The companies are prepared to hang in because the European market is so
large and potentially lucrative, but their patience is wearing thin. They
accept that even if member states do eventually agree on regulatory
labelling and all the other outstanding issues in the next year, some
countries may never allow them to be grown commercially for domestic
political reasons. Like the euro, GM may never be acceptable in some
countries. It is a war of attrition, with both sides saying that time is on
their side and putting on a show of optimism. The companies believe that
the political momentum in favour of the crops is now building and that
governments are getting fidgety.
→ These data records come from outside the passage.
pericentriolar material (GO:0000242)
Caenorhabditis elegans, WormEnrichr library GO Cellular Component AutoRIF Predicted zscore

Set type: genes predicted for the term from their co-expression with genes already linked to it

Genes (200):
mes-4, F40F8.11, rga-3, F46B6.5, C08F8.3, cpg-1, ntl-2.2, mcm-10, scc-1, xnd-1, ari-1.4, egg-3, F19B10.5, srgp-1, F56C9.6, natc-1, meg-1, pqn-59, act-2, har-2, wapl-1, mcm-4, R119.1, samp-1, spd-2,
C27C12.3, snpc-4, cpg-4, F26G1.1, cbd-1, zif-1, wdr-5.3, meg-3, mip-2, cdt-2, cdc-25.1, puf-7, rme-2, klp-19, rad-54.L, chs-1, sumv-1, F30F8.1, trcs-2, npp-9, ulp-2, C50F2.2, sep-1, ced-3, sqv-5,
usip-1, T24D1.2, H04D03.2, Y14H12B.2, orc-4, duo-3, Y43E12A.3, skpt-1, C50B6.3, mre-11, gld-3, F23D12.2, oops-1, memi-2, D1044.6, meg-4, mcm-3, mex-6, mbtr-1, klc-1, ani-1, lex-1, zwl-1, rif-1.1, dscc-1,
F54D5.9, fbxl-2, hcp-4, Y18D10A.11, nasp-2, pold-1, fsn-1, rfc-3, nop-1, H31G24.3, gpd-1, C49F5.6, smc-4, ccep-97, inx-14, R09A8.2, rcor-1, gla-3, nos-1, snpc-1.2, pgap-1, ints-7, Y24F12A.1, exo-1, gon-4,
plk-1, npp-10, sgo-1, puf-3, F31F6.1, mip-1, ubq-1, drsh-1, hil-5, hrde-1, npp-14, ints-2, R06C7.2, ctf-4, T07C4.3, efl-1, mex-5, T12C9.7, W06B4.1, pig-1, czw-1, brf-1, gon-14, rad-51, sun-1,
msh-6, smc-6, rnp-8, nefr-1, hcp-1, pole-1, wee-1.3, T05F1.2, set-21, K12D12.5, ima-2, npp-8, daf-18, hcp-2, F31F6.2, spn-4, athp-1, ztf-18, F52B5.2, xpf-1, F33H2.2, lotr-1, F41G3.6, hsr-9, picc-1,
lin-54, cdk-1, cpb-3, dna-2, memi-1, ifet-1, glh-2, msh-2, W05F2.6, F31F6.3, glh-3, dnsn-1, ect-2, hpo-40, dsh-2, W03C9.2, isw-1, puf-6, mcm-2, icp-1, T13F2.6, wago-1, glp-1, cyk-4, rmh-1,
dut-1, nemp-1, mes-1, meg-2, mig-5, orc-1, puf-5, C50E3.5, C27D9.1, dsb-2, rnr-1, mcm-7, hira-1, K09E3.7, puf-11, tim-1, ani-2, ergo-1, rsa-2, pash-1, zyg-12, mex-1, pup-2, deps-1, him-17
microRNA set: N-acylsphingosine amidohydrolase activity (GO:0017040)
Species: Mus musculus
Database: miEAA, GO Annotations indirect mature

microRNAs (36):
- mmu-miR-298-5p
- mmu-miR-466e-5p
- mmu-miR-10b-5p
- mmu-miR-10a-5p
- mmu-miR-709
- mmu-miR-183-5p
- mmu-miR-3065-5p
- mmu-miR-495-3p
- mmu-miR-706
- mmu-miR-466a-5p
- mmu-miR-1195
- mmu-miR-133a-3p
- mmu-miR-136-5p
- mmu-miR-758-3p
- mmu-miR-804
- mmu-miR-466l-5p
- mmu-miR-362-5p
- mmu-miR-9-5p
- mmu-miR-665-3p
- mmu-miR-133b-3p
- mmu-miR-3089-5p
- mmu-miR-340-5p
- mmu-miR-466i-5p
- mmu-miR-339-5p
- mmu-miR-1955-3p
- mmu-miR-466d-5p
- mmu-miR-3066-5p
- mmu-miR-1192
- mmu-miR-1187
- mmu-miR-380-5p
- mmu-miR-5135
- mmu-miR-129-5p
- mmu-miR-3082-5p
- mmu-miR-1199-5p
- mmu-miR-466k
- mmu-miR-466p-5p
INO80B, PPIL1, TNPO2, TENT5B, CSDE1, CCNH, CDC40, NUP88, ZMYM5, TRAF3IP2-AS1, SHC1, CCDC9, PSMD6, PLOD1, CYREN, TERF2IP, C5orf15, LOC153684, TRIM25, NEURL4, FZD4, PHACTR4, ZNF628, EFNA5, MATCAP2,
H2BC5, EMC1, SYTL4, RRN3, ACSL3, SEC24A, ADIPOR2, MRPL41, OFD1, MRPL24, EIF2A, CENPO, MACO1, MED21, MRPS16, DICER1-AS1, MBTPS1, P2RY2, TLNRD1, GOLM2, ERLEC1, CSNK2A1, ERAL1, HPS1, TAOK2,
ARFGEF2, DNAJB2, ISY1-RAB43, TUBA1B, CDNF, PA2G4, EME2, ZBTB8A, EPM2AIP1, TMEM63A, MYO5C, PLEKHA8P1, PRKDC, MYL6, FUT3, NEDD1, TMEM41B, GNA13, NCEH1, SCRIB, NAA30, MASTL, PLXDC2, BRCA1, PHAX
# L-leucine metabolic process

Organism: Danio rerio
Source: ZFIN single-gene phenotypes, by affected structure or process
Aspect: biological process

The chemical reactions and pathways involving L-leucine, 2-amino-4-methylpentanoic acid.

Genes whose perturbation gives this phenotype (1):
- auh (AU RNA binding methylglutaconyl-CoA hydratase): (disrupted) WT + MO1-auh ZDB-PUB-100719-54

Identifier: GO:0006551
Synonyms: L-leucine metabolism
Parent terms: is a branched-chain amino acid metabolic process; is a proteinogenic amino acid metabolic process
GO0006541 glutamine metabolic process
Rattus norvegicus, miEAA, miRWalk GO mature

microRNAs (1):
- rno-miR-132-3p
TBC1D17 (Homo sapiens): relations recorded in curated interaction databases

TBC1D17 interacts with APEX1 (BioGRID) [PMID 28986522]; AR (BIND) [PMID 16137620]; ASCC2 (IntAct/BioGRID/HPRD) [PMID 16169070]; ATF2 (BIND) [PMID 15546613]; BLVRA (BIND) [PMID 16137620]; BNIP5 (BioGRID) [PMID 33961781]; C19orf38 (BioGRID) [PMID 33961781]; C1QL1 (HPRD) [PMID 16169070]; CALCOCO1 (IntAct/BioGRID/HPRD) [PMID 16169070]; CAPZB (BioGRID) [PMID 35271311]; CARM1 (BIND) [PMID 16137620]; CCDC121 (IntAct/BioGRID) [PMID 26186194, 28514442, 33961781]; CCT5 (IntAct/BioGRID/HPRD) [PMID 16169070]; CDC6 (BIND) [PMID 16109380]; CDKN2D (IntAct/BioGRID/HPRD) [PMID 16189514]; CLDN11 (BIND) [PMID 15924147]; CORO1B (BioGRID) [PMID 22863883]; CREBBP (BIND) [PMID 15829968]; CTNNB1 (BIND) [PMID 15829968]; CUL2 (IntAct/BioGRID) [PMID 21145461]; CXCR4 (BioGRID) [PMID 33961781]; CYS1 (BioGRID) [PMID 33961781]; DHX29 (IntAct) [PMID 16169070]; DNAJB13 (BioGRID) [PMID 33957083]; E2F4 (BIND) [PMID 11799067, 15525513, 15782160].
TBC1D17 interacts with EP300 (BIND) [PMID 16137620]; FBL (IntAct/BioGRID/HPRD) [PMID 16169070]; FIS1 (BioGRID) [PMID 32877691, 33961781]; GABARAPL1 (BioGRID) [PMID 22354992]; GPS1 (IntAct/HPRD) [PMID 16169070]; GTF3C1 (IntAct/BioGRID/HPRD) [PMID 16169070]; HMGA1 (BIND) [PMID 15924147]; HNF4A (BIND) [PMID 14988562]; JUN (BIND) [PMID 15546613]; KAT5 (BIND) [PMID 15829968]; KLRG2 (BioGRID) [PMID 33961781]; LGR4 (BioGRID) [PMID 24639526]; MAP1LC3A (BioGRID) [PMID 22354992]; MAP1LC3B (BioGRID) [PMID 22354992]; MAPT (IntAct) [PMID 35063084]; MBD3 (BIND) [PMID 14633992]; MCM5 (BIND) [PMID 16109380]; MECP2 (BIND) [PMID 14633992]; MED1 (BIND) [PMID 16137620]; MTCH2 (BioGRID) [PMID 32877691]; NCOA1 (BIND) [PMID 16137620]; NCOA2 (BIND) [PMID 16137620]; NCOA3 (BIND) [PMID 16137620]; NIPSNAP1 (IntAct) [PMID 16169070]; OPTN (IntAct/BioGRID/HPRD) [PMID 16189514, 22854040, 31723608].
TBC1D17 interacts with ORC1 (BIND) [PMID 16109380]; ORC2 (BIND) [PMID 15910003, 16109380]; ORC4 (BIND) [PMID 16109380]; OSBP (BioGRID) [PMID 22863883]; PARVA (BioGRID) [PMID 22863883]; POLR2A (BIND) [PMID 15899964]; RAB1A (IntAct/BioGRID/HPRD) [PMID 16169070]; RAB5A (BioGRID) [PMID 16923123]; RAB5B (BioGRID) [PMID 16923123]; RAB5C (BioGRID) [PMID 16923123]; RAB8A (IntAct/BioGRID) [PMID 22854040]; RBL2 (BIND) [PMID 15525513]; RPS16 (BioGRID) [PMID 33961781]; RUVBL1 (BIND) [PMID 15829968]; SERPINB13 (BIND) [PMID 15829968]; SLC1A5 (IntAct/HPRD) [PMID 16169070]; SLC25A31 (BioGRID) [PMID 33961781]; SLC25A5 (BioGRID) [PMID 33961781]; SP1 (BIND) [PMID 15838506]; STX12 (IntAct/BioGRID) [PMID 26186194, 28514442, 33961781]; TAF1 (BIND) [PMID 15899964, 15988478]; TAX1BP1 (IntAct/BioGRID/HPRD) [PMID 16169070]; TBC1D15 (IntAct/BioGRID) [PMID 28514442, 33961781]; TBP (BIND) [PMID 16137620]; TES (BioGRID) [PMID 28378594].
TBC1D17 interacts with TFG (HPRD) [PMID 16169070]; TFRC (IntAct) [PMID 22854040]; TOP3B (BioGRID) [PMID 35748872]; TP53 (BIND) [PMID 16009130]; TP73 (BIND) [PMID 15893728]; TRIM67 (BioGRID) [PMID 36215168]; UBAC2 (IntAct/BioGRID) [PMID 22119785, 33961781]; UBXN8 (BioGRID) [PMID 26389662]; XPO1 (BioGRID) [PMID 26673895]; XRCC5 (BIND) [PMID 15910003]; ZBBX (IntAct/BioGRID) [PMID 28514442]; ZRANB2 (BioGRID) [PMID 22863883].
Organism: Arabidopsis thaliana
Source: Gene Ontology annotations
Aspect: biological process
Evidence codes: IEA electronic annotation; IMP mutant phenotype

Genes annotated directly (2):
- GRP17 (glycine rich protein 17): involved in, IMP PMID:10655594
- RDR6 (RNA-dependent RNA polymerase 6): acts upstream of or within, IMP PMID:19767457

Genes annotated directly: involved in, IEA (38):
- AT1G11280 (S-locus lectin protein kinase family protein)
- AT1G11300 (G-type lectin S-receptor-like Serine/Threonine-kinase)
- AT1G11303 (G-type lectin S-receptor-like Serine/Threonine-kinase)
- AT1G11330 (S-locus lectin protein kinase family protein)
- AT1G11340 (G-type lectin S-receptor-like Serine/Threonine-kinase)
- AT1G11410 (S-locus lectin protein kinase family protein)
- AT1G34300 (lectin protein kinase family protein)
- AT1G61360 (S-locus lectin protein kinase family protein)
- AT1G61370 (S-locus lectin protein kinase family protein)
- AT1G61390 (S-locus lectin protein kinase family protein)
- AT1G61400 (S-locus lectin protein kinase family protein)
- AT1G61420 (S-locus lectin protein kinase family protein)
- AT1G61430 (S-locus lectin protein kinase family protein)
- AT1G61440 (S-locus lectin protein kinase family protein)
- AT1G61460 (G-type lectin S-receptor-like Serine/Threonine-kinase)
- AT1G61480 (S-locus lectin protein kinase family protein)
- AT1G61490 (S-locus lectin protein kinase family protein)
- AT1G61500 (S-locus lectin protein kinase family protein)
- AT1G61550 (S-locus lectin protein kinase family protein)
- AT1G61610 (S-locus lectin protein kinase family protein)
- AT2G19130 (S-locus lectin protein kinase family protein)
- AT2G24620 (S-locus glycoprotein family protein)
- AT2G41890 (curculin-like (mannose-binding) lectin family protein / PAN domain-containing protein)
- AT3G12000 (S-locus related protein SLR1, putative (S1))
- AT4G03230 (G-type lectin S-receptor-like Serine/Threonine-kinase)
- AT4G11900 (S-locus lectin protein kinase family protein)
- AT4G27290 (S-locus lectin protein kinase family protein)
- AT4G27300 (S-locus lectin protein kinase family protein)
- AT5G03700 (D-mannose binding lectin protein with Apple-like carbohydrate-binding domain-containing protein)
- AT5G24080 (Protein kinase superfamily protein)
- B120 (S-locus lectin protein kinase family protein)
- PSEUDOSRKA (miscRNA)
- RK1 (receptor kinase 1)
- RK2 (receptor kinase 2)
- RK3 (receptor kinase 3)
- RLK4 (receptor-like protein kinase 4)
- SD1-13 (S-domain-1 13)
- SD1-29 (S-domain-1 29)

Further genes annotated to more specific terms (14):
SEC15A, AT4G13266, SEC5A, SEC6, SEC5B, SEC3A, SEC3B, SEC10b, SEC15B, YAO, SEC8, AT1G10180, SEC10, EXO84B

GO term: recognition of pollen
A cell recognition process in which pollen is recognized and either accepted or rejected by cells in the stigma.
Identifier: GO:0048544
Synonyms: pollen recognition
Parent terms: is a cell recognition
Child terms with annotated genes: acceptance of pollen (13); rejection of pollen from other species (1)
Disease: neuronopathy, distal hereditary motor, type 2A
Species: Homo sapiens
Database: GenCC gene-disease validity submissions
Identifier: MONDO:0008025

Genes (1):
- HSPB8 (heat shock protein family B (small) member 8): strong (autosomal dominant, Labcorp Genetics (formerly Invitae)) PMID:15122253 PMID:20157854; strong (autosomal dominant, PanelApp Australia) PMID:15122253 PMID:26718575
Organism: Homo sapiens
Source: Rat Genome Database disease ontology annotations
Evidence codes: EXP inferred from experiment; IAGP association of genotype and phenotype

Genes annotated directly (2):
- SDHA (succinate dehydrogenase complex flavoprotein subunit A): IAGP from ClinVar PMID:25741868
- RET (ret proto-oncogene): EXP from CTD PMID:12864791; IAGP from ClinVar; IAGP from OMIM; 93 more

Further genes annotated to more specific terms (3):
ESR2, NTRK1, PRLR

Disease: multiple endocrine neoplasia type 2A
A multiple endocrine neoplasia characterized by medullary carcinoma of the thyroid, pheochromocytoma, hyperparathyroidism, and occasionally cutaneous lichen amyloidosis.
Identifier: DOID:0050430
Synonyms: FMTC AND UNCLASSIFIED; MEA 2A; MEA IIa; MEN 2a; MEN2a; MEN 2A syndrome
Parent terms: is a autosomal dominant disease; is a multiple endocrine neoplasia
Child terms with annotated genes: familial medullary thyroid carcinoma (4)
Organism: Rattus norvegicus
Source: Gene Ontology annotations
Aspect: biological process
Evidence codes: IEP expression pattern; ISO sequence orthology

Genes annotated directly (3):
- Ggt1 (gamma-glutamyltransferase 1): involved in, IEP PMID:10934156
- Hhex (hematopoietically expressed homeobox): acts upstream of or within, ISO
- Hnf1b (HNF1 homeobox B): acts upstream of or within, ISO

GO term: hepatoblast differentiation
The process in which a relatively unspecialized cell acquires specialized features of a hepatoblast. A hepatoblast is a cell that retains the ability to divide and proliferate throughout life to provide progenitor cells that can differentiate into hepatocytes and cholangiocytes.
Identifier: GO:0061017
Parent terms: is a epithelial cell differentiation; is a stem cell differentiation; part of liver development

They say that farm groups, which just four
years ago were not interested, are now asking them for the technology and
say that consumers are less hostile. Their best hope now is that, as more
countries around the world pass legislation allowing the crops to be grown
and sold, so Europe will become politically and technologically isolated.
It will not be long, they say, before many more European politicians start
shouting for the continent to catch up with the likes of China and India.
Given Europe's strong consumer protection laws, they believe consumers will
eventually come to trust the foods,
and that member states will have no scientific or social excuse left to
stop them. But they also know that even when European politicians do reach
agreement, the decision on whether to let farmers grow the crops will
eventually come down to national politics, and any country will still be
able to say no.

Unfortunately for the companies and the commission, the formidable
coalition of national and international environment, consumer,
developmentand faith groups which vehemently opposed the introduction of
the crops four years ago has not disappeared and is confident of being able
to crank up concerted opposition whenever it has to. By then, directive
2000/18 may be only dimly remembered.